The generation ship is completed nearly a month after that. It looks very much like a big-box hardware store in the suburbs of a large American city, so much so that Michael first believes that Stewart, who never jokes, must have shammed this up and the real ship is behind it, the usual sleek chrome lines common to all spacefaring cultures. Engineers will create a dream of any necessity. There's no need for aerodynamics without an atmosphere. The ship's ugliness is inessential so long as it will slice through the curved space around Rann and split the local universe into two exactly equivalent planets. Rann's objections had been answered by no longer losing a war; the Pykkt had stacked their chipped stone cores on the table as the Lanterns had looked on. On the ship, there are no windows and no wings. He and Alanna had driven past a Menards that looked very approximately like this.

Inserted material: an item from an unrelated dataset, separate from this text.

Gene lists read by software from the paper's tables and supplementary files (Rummagene). Names were converted to human gene symbols, whatever the organism studied; row order is not kept.

Genes (1328): SYNPO S100A2 SH2B2 ZNF362 ZNF620 HHEX PHLPP2 GPT SLC36A4 EXOSC6 SHOX2 SERPINA1 RPS9 KLF11 NLRP1 ITPR2 ULK4 EPN2 SHC3 FAM13C ISCA2 ABCF3 IFT122 BMP1 GREB1 SAP30 RNF26 FH USP38 FANK1 EGR3 ACTG1 CBLB ARSD RSPRY1 TRAF5 NFKB1 ACOT7 DRAP1 KCNIP3 VAC14 ZNF618 KCTD10 ZFP36L1 CELSR1 UBN2 ANK1 PTPRG LAMB1 CTSA WASHC3 LOC400499 CFAP77 UBE2A CEACAM19 SRGAP2 CASZ1 SMOX HADHB ANKRD42 MTNAP1 SH3TC1 C5orf24 IFT70A MB21D2 PTTG1IP REEP6 ALOXE3 FAAP100 S100A13 SLC10A3 CHDH TMPRSS4 BBS12 CZIB LUC7L3 IFT88 NEO1 DHRSX PGF SPTSSB CNOT12 DTX4 CSPG4 CEACAM1 MIDN PRRG4 ECI2 S1PR2 SPTAN1 COL17A1 SLC25A22 ABCA12 TPP1 RWDD1 NPR2 LPAR1 CEP112 RRAS PARS2 DCBLD2 SEMA4G CRISPLD2 PGAP4 WARS1 MT1E TRIM22 SNCG ANO10 ALDH2 ELOVL1 STK38L ANAPC16 EIF4E3 TP53 KIF3B CAV1 MAX NAGPA FCSK RPGRIP1L PAQR6 CATSPERQ NME7 HOXC13 SIRT7 CCDC120 UTP14A FAM89B CCNJ RNF130 SLC29A4 LSM14B FRMPD2 BLVRB PIP4K2C HYOU1 CFAP69 LGALS9 TRAPPC2L FIBCD1 SPICE1 DRC8 STC2 SOX12 SERTAD3 ZC2HC1A IL17RE ATOSB GABRD NFKBIA RFLNB CLIC1 MAP1LC3B TNFRSF18 CLPTM1 ASB8 CFAP74 CCNJL PITHD1 MBD1 DPCD SRGAP3 POC1B TCTN1 CADPS2 USP37 DQX1 NIBAN2 NET1 SLC9A6 REEP2 KDELR3 F2R CERCAM MANF PINK1 TMEM59L CALCOCO2 EHD1 PTK7 GEM UVRAG EDA DHX34 LAMC3 JMJD6 TMEM117 BTRC NYAP1 SCD5 SNAPC2 ATP6V1A GLDN RNF38 CYRIA ZMAT1 TRIM66 IGFBP3 GPR137 HOXB3 EPB41L2 PCSK4 TRIM65 PKP2 ZCCHC2 FARP2 METTL9 PRSS8 SLC9A2 TLR3 MICU1 LASP1NB LRAT TUBB2A NCKAP5L TARBP1 CCDC157 CLEC16A MDM2 MACROH2A2 ACTA2 PPP1CB RPS6KA2 ZNF280D GTF2IRD2B LCE1F SLC30A7 PLLP JAZF1 PHF11 NPIPB12 EDNRA DAAM1 KCNH2 KLHL30 OXSR1 SIN3A ELL CCDC191 SYNJ1 MSH4 PPP2R5B ELK1 ADAT2 HERC1 SEMA6A IL12A ABHD2 S100A5 TMEM98 MAST1 DMKN SORCS2 COL5A1 SREK1 AKTIP SEPTIN4 MYL9 BCAT2 SNX30 AK9 TRIM36 GRIN2D LCN15 FLII CBX4 DSC2 CSF1 POLR1E RNF25 CNTNAP3 PGPEP1 MED20 RELL1 TMUB1 SLC2A4RG ALMS1 SYVN1 TPI1 CLCA2 CMBL ALOX5 NKX1-2 LRP1B IQUB DAPK3 ACAT2 BIN3 DTD2 ZNF532 TNFAIP2 BFSP1 SLC26A6 HHAT BTBD19 RNASE1 MID1IP1 TMEM120A LSM14A ACADSB PYCR3 RABGGTB PLAU PROSER3 H1-0 ARFRP1 FABP6 SLC25A28 FAM219A KIFC3 ARRDC3 LYST DNAL1 GADD45A NUAK1 EFHD2 TKT TGFB1 SERPINH1 PPP2R5C ZHX3 PNKD PLA2G4D RMDN3 IFT27 OBSCN MAPK13 NEXN ABCC2 N4BP2 ESRP2 FN3KRP HSPA5 GFOD2 PDPK1 BLID NSMAF GLIS3 CKMT1B CRABP2 RAB3A MPST PDK1 CYBA LPCAT3 MIPOL1 ABTB3 TNFSF4 RALY DCDC1 RARG CCNT1 HAT1 PRDM1 GDAP1 DUSP23 ADISSP DEPP1 PRSS22 CCDC126 MAGI3 NUP210 AKR1A1 ETNK2 PLK2 TMEM129 CYLD MSRB1 WASHC2A FGFRL1 DPF3 AFMID DZIP3 YWHAG SAP130 TPGS2 CNKSR3 VDR ARL6IP1 HOXC4 CHST6 EFNB2 ATXN3 ANKRD10 CDS2 LBR SATB1 CEP19 ANAPC15 GET1 TSPYL4 TTC39B EPHX2 TESK1 KLHL35 TMCC3 SPATA2L SCAMP5 GLI1 RETREG2 LAMA3 CTSH LCE1B BICRA DNPEP CHMP4B CEP131 GPRIN1 PIERCE1 CPEB2 MYADM IMPDH1 NME5 ANKRD54 ZNF33B LDLRAD1 PADI3 MGST2 PSMG3 FAF2 ABCB8 ACRBP FSCN1 KLF7 GTF2IRD2 TUBB4B DCTN4 HYAL1 ABHD17A CYGB SLC38A12 TPMT TMEM132B CCND3 SMAGP MMP15 MS4A15 ZSWIM8 HOXB8 RACGAP1 ARID3A HMGB3 NGFR PPM1B CTNNBIP1 LGALS7 DUSP6 FADS2 ALDH5A1 DEPDC1 SAXO6 THAP4 TTC27 FA2H AAMP PTCHD4 LIAT1 GALNT5 TRIM29 TMA16 GLCCI1 SLC9A5 UBXN8 ALOX12B EFNA3 HOMER2 CES2 IFT22 GOLGA7 LGALS1 UBE2C ANK3 INCENP PIP4K2A PDE9A TBCCD1 BNIP3L SYK FRK ZCCHC24 CPM LINGO1 LRRN2 PPP1R12B ENO2 GBA1 INTS6 TBC1D2B ITPRIPL2 APOBEC3F CSRNP1 D2HGDH TNS3 WASHC2C CD109 PMEPA1 BLTP3B TRIAP1 KIF5A TP53I3 GTF3C3 VANGL2 ABTB1 CS RCN1 TP53INP2 PXK PTCH1 GOLGA8A SIPA1 NUCKS1 SCML1 PLEKHA3 BMF TOM1 SAT1 DCLK1 ROGDI ZNF703 TRIM73 BRMS1 CDC42 SLC22A5 PIGS TCTN2 SCARB2 EIF3C ABCA7 CFLAR CBX2 GPC1 POLE3 WFS1 LAMC2 SYT8 SAMD4A LRP3 SLC20A1 IFT52 BTNL9 ZMAT3 SEPTIN3 MAML2 DPYSL2 XK GIT2 ALDH6A1 PNPLA8 MNT COL1A1 ACOT11 TRERF1 ZFC3H1 CHRM4 PIGA SEC61A2 EGR2 PAPSS2 ISOC2 NPHP1 LONRF1 CALHM2 PCSK9 H3C6 RDH11 TYW1 DRC9 SLC6A9 ATP13A2 RTN4RL2 SLC16A7 SPATA2 CFAP157 CPNE7 SNCA TIPARP LACTB MYCBP FBXO3 ACP7 KLF13 ST3GAL1 CLTB SRSF5 DOT1L MAML1 FZD6 ANKRD29 ORMDL3 ADM TMEM198 SNPH CDC34 TRAPPC1 MELTF SH3RF1 LGALS7B KREMEN1 RAB36 G6PD HCFC2 ZZEF1 CNIH3 ADAMTS2 ST6GAL1 IFT43 C1QTNF6 NSMF ACSL5 CTXN1 MAPT GSE1 SCNN1D GTF3C6 NUDT15 GOLM2 ST3GAL5 IPMK C11orf24 PELI1 AKAP19 SH3BGRL2 CPE TOX4 DPF1 DMWD ALKBH7 ANXA4 DOCK3 DEPTOR NEK7 CDKL5 UQCC1 CA12 CCAR1 OGDHL TYMS WDR91 ZNF814 MON1B KCNJ9 PSD4 OSGIN1 INPP5D ARAP1 MAST3 DENND2B GRHL3 GPS1 DECR1 BACH1 PTPRE LENG8 KNTC1 GUCD1 CYP4F2 TTF2 CCDC40 PPP1R7 ARMC9 PLEKHG6 PGBD2 F2RL1 HK2 LIF RASSF7 CIB1 DSC3 GPT2 EMP1 H2BC15 STX4 ITSN1 MYRF ESYT1 FAM228B BCOR CYP4F11 ZNF512B KIFC2 ACAP3 ALCAM FGF19 MRC2 ARHGAP19 H2AX RPE65 SRPK3 TAX1BP1 GFOD1 FNTB PGAP6 NEK3 LYNX1 NOL3 DUSP18 HES4 OLFM2 TNFAIP3 MBNL3 TSPAN17 WWC1 PPM1K CHPF SLC12A9 TNRC6B PNPLA2 DACT3 KATNB1 CD164L2 POLR3F STMN1 ERV3-1 SH3PXD2B EBI3 FTL MOSMO EID3 ACBD4 SMIM13 MTRFR ALDH16A1 DMTN COMMD9 LEMD1 CBX5 RUNDC1 MYEOV PCDH7 AHCYL2 L3MBTL1 CTHRC1 DRC10 GPR155 MPC2 C22orf23 KIAA0586 PHLDB2 RAB11FIP5 OS9 AQP3 TXNDC15 ANO9 SRRM2 CNTNAP3C USP54 FBLIM1 NECTIN4 HOXB4 PLCB1 ADAM19 TMEM68 PLAUR PCYT2 ARHGAP39 BIRC3 FAM227A QTGAL RASGRF1 EMILIN3 COL9A3 LOC122539214 CASP9 RHOF BCL9 MAPK8IP1 SACK1B DGCR2 CETN2 HECA LRRC37A3 JPH1 RALGPS2 SEC14L1 FAM117A R3HDM2 TRIML2 KCNC4 ATP7B KDM1B FAT4 TBC1D32 KLF16 PGAP2 TERF1 PCTP SPIRE1 TNPO2 ST6GALNAC2 BIN1 LITAF ITPKA ARF5 RAB27B TTLL3 ABCG4 RBM42 GNA11 PARP9 SLC25A23 ZNF469 B3GNT3 SCYL1 CACNA1A ARHGEF40 C1orf116 PROM2 TMEM126A NAGK PSKH1 NT5M SEMA3A LCN2 EMB CUL5 DCDC2B MAFK B3GNT5 MAP3K1 P2RX4 HMGB1 DRAXIN ATF7IP CPEB3 R3HDM1 SPAST SHLD1 ATP6V1D CARD19 SLC2A4 FERMT1 ZER1 FAM169A IRF5 CNN2 PIN1 KLF15 AGPAT5 COPS4 SNX12 LMLN RPUSD1 ZNRD2 BICDL1 STING1 CDKN3 ATP1B1 DDB2 TSEN54 FHOD1 TOR1A MGAT5B FHL1 FOSB MICALL1 IKBKB H2BC11 EIF3CL CD58 GRIN2B USP20 SNTB1 ZNF480 HSD11B1L CDC14A MYO15B GJB2 MOK NETO2 PWWP3B ORAI1 TSPAN1 CAPN5 KCNB1 GUK1 CNNM4 GEN1 PPP1R16A IQCE MCAM PLB1 PEPD GNG4 TAOK3 TRADD MAGEE1 KIF1C NPHP4 ELF3 HPCAL4 SORL1 GPR63 P3H1 PI4KA SNX10 MOSPD2 NOP9 MDFI TMSB4X FCHO1 SPEF2 PPM1G CXCL8 TAF13 MAP3K3 MORN2 COPRS NLRX1 INAVA PRODH VAT1 ILDR2 CGREF1 SGSM1 TOR3A ADAM12 ZDHHC12 RAB8B KCNK5 TRIM56 CEP104 PBXIP1 CYP24A1 FBXO30 PLCL2 TBC1D2 CNP OGG1 PDPR ANXA3 SLC2A9 ZBED2 P3H2 SMARCA2 ABHD14B NCEH1 AADAT SLAMF7 ZNF33A HTRA2 ELP1 ZNF443 UNC119 SVIP PARP16 PRX R3HDM4 MPC1 SGCB CFAP36 GTPBP2 MAPKAPK2 LCLAT1 POC5 NBN NAAA GCLM UBXN11 CCDC9B FCGBP TPRN LMF2 ODF2 PHC1 NPTXR AP2A1 SPCS3 ACD TTLL5 DZANK1 LONRF2 VIPAS39 MAMLD1 EHF C2CD3 PSENEN ELMO2 MUC2 COTL1 EIF4A2 SLC36A1 SMPD1 FAM3A PNISR RHOU LIPG CCSER1 SGPL1 EIF3D GYS1 IDH1 DGKE CYP4F3 DDX59 XKR8 RTL9 CLGN PARVA HR TBCD CBS DENND3 BMP7 MIA3 FAT2 NACC2 SERPINB5 PRF1 SMTN PRKCQ TMEM185B RRAGC TMEM144 HMG20B PCED1A ZMIZ2 DHTKD1 NRP2 DCXR KBTBD8 HSDL1 HEXD MEX3A SENP2 WTIP PIK3CD TRIM37 MYOF PANK1 POMT2 ANKLE1 ATP6V0D1 SIKE1 TRIM62 CMC2 CEMIP RABEPK SLC7A11 ATXN1L TXNL4B CCDC112 KLRC2 FAM149A CFAP263 CNFN LIN52 LSS MFGE8 C11orf68 ADGRF1 STK40 LPAR3 SLC5A1 HMOX2 SYTL2 SIRPA HES6 P2RY2 DNAH3 SDHAF4 INPP5K LIMK1 ERO1A PRKAG3 NUDT16 IGSF8 STEAP2 MT1X RASGEF1A SYT7 TPPP RAB5B NUDT8 SYTL1 LIMK2 MRPL18 GSKIP PLPPR2 OSCP1 NUPR1 SEZ6L2 AAGAB MEST GALNT9 MLYCD IFT57 SULF2 PLEKHH3 IL27RA ZNF304 WNT8B MAST4 PRKACB PAQR7 ZHX1 GLB1L2 KAZN ZFYVE26 EMSY NECAP1 GSTO2 CHML TUBG1 ZMYND11 KLHL15 POPDC1 FXYD3 NOTUM LAMP3 COL4A3 AP5Z1 QSOX1 TBC1D24 ELAPOR1 OSBPL6 TGM2 VPS29 CC2D1B PHYKPL TXNRD1 COG1 CASP4 DUSP8 PIGN CNTNAP3B RUSC1 MIEF2 PLAT NR2C2AP IFNGR2 RABAC1 GCDH PHETA1 PRR5 ADGRE5 PHF1 RBM19 ATG2A PROM1 SF3B5 PAX8 DDX60L TK2 FOXJ2 TRIM24 WDR25 ADCY1 PARP3 SLC5A3 WDR19 RIMOC1 STON2 GCAT TRAPPC4 PPFIA3 SSH2 MYH15 YWHAB ELF2 CEP126 OTX1 FBXO33 UROD SH2D2A KLRC4 F5 DCTN3 MAP1LC3B2 ECHDC2 KDM3A SERPINB8 H2AJ DHX57 ADCY9 RALGAPA2 RIMKLA MAP2K3 SRF ATG3 PAN2 ZNF423 DNAH1 PMM1 MRFAP1L2 MGAT4A FHIP1B CD24 SCNN1A SEMA3C PTAFR KCNJ12 TFEB BLNK DTX3L FPGT NFIB TAB3 GGT6 PATZ1 PLEKHA4 FAM174A ANO1 CYS1 TBC1D10A CYP46A1 EMX1 ATG16L2 DST KRT15 OGT ZDHHC14 RCAN1 TRIM4 EPN3 PACSIN3 IGDCC4 CEP76 SPA17 SLC2A3 CENPX CREB3 CDH22 AHNAK2 CPEB4 SNTA1 OR51B4 EIF1B C1RL CASTOR2 ASIC1 CEP152 CMTM3 TIAM1 PGM2L1 GAA MCOLN3 CRAT CEP250 STK33 LCE1C TLNRD1 GPR173 FAM86B1 ETFDH TPRG1L HSP90AA1 TINCR UBE2T PTGS2 SMAP2 SLC38A5 JPT1 F8 SLC16A6 THSD4 FKBP10 LRRC3 EVI5L GGT5 BOLA2B EPN1 SLC66A1 DPH3 EDEM3 ERFE RIN3 MCRIP1 GSDME NPNT MAPK7 AK8 MOCS2 GRK6 PKD1 RINL HYCC2 GASK1B SAXO4 HECTD3 SLC4A7 NKAIN1 PRELID1 SH3PXD2A IPO13 SEC31B IL17RB SLC44A2 KREMEN2 ANKRA2 LMBRD2 KLHDC10 RAB11FIP4 CXXC1 C5AR1 NBEA MAP3K12 S100A4 L3MBTL2 CDK5 GRK4 PLCH1 HLA-DMA DDX49 LRATD2 PLEC SKA2 PRR7 MPP7 IMPA2 SMTNL2 GRIP2 PORCN FNIP2 SMIM10L2B SFXN3 CAD TRIO FGF2 INTS13 BBOF1 DCAF5 PRADC1 SEMA3B HAPSTR1 LMNB1 DLG4 BRSK1
Column: media-5.xlsx-SIN3A_p_0_05-ensembl_no_ver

Stewart's there as they take delivery.

"How lovely," Alanna tells him. "It looks like a prison. Thank you for making this." She had said goodbye that morning to Aleea, who has been easily absorbed into an elementary school in, of all places, La Paz. Jordan apparently knew a kid.

She turns from them to talk to an aide: "we can step it down a little, if you think that's wise. The inhibitor, next? Sure." Michael should not be surprised by how Alanna's charisma works, that she is able to instantly persuade those around her to do useful things for her, because it is working on him, but seeing it close up and seeing in in action are quite different. She waves them on, staying to talk about drug interactions.

They stand in the cavern of the ship. In a week's time, this space will be filled with highly processed agony and guilt, enough to carve out a new world. "It's an interesting challenge. It was an interesting challenge." Stewart's a precise guy. "Not a trip to navigate in any comfort, but you'll get there. The controls are binary. Although Jordan wanted to put in a joystick for you two."

"I'm honored," Michael tells him, "thank you for getting the better of him on that. And everything else." The size of the ship, a generation ship, make it intimidating even merely at harbor. Its exterior resembles a mid-period Richard Serra, if he'd gone into shipbuilding instead of demolishing the notions of sculpture. The ship is large enough to make the rest of the space appear as a landscape around it, warping a variety of visions, of engineered marvels, into this, only this. The interior dimensions are those of a field, a vast rectangle with the controls at one end and the power chamber at the other. Michael has selected rations, water, a sleeping bag, for the outward journey. A lesser man would have felt curiously pathetic at this gathering process: the sleeping bag is dark blue, the same as the color of Alanna's dress when he first met her. Michael had gone to the camping supply store with a list.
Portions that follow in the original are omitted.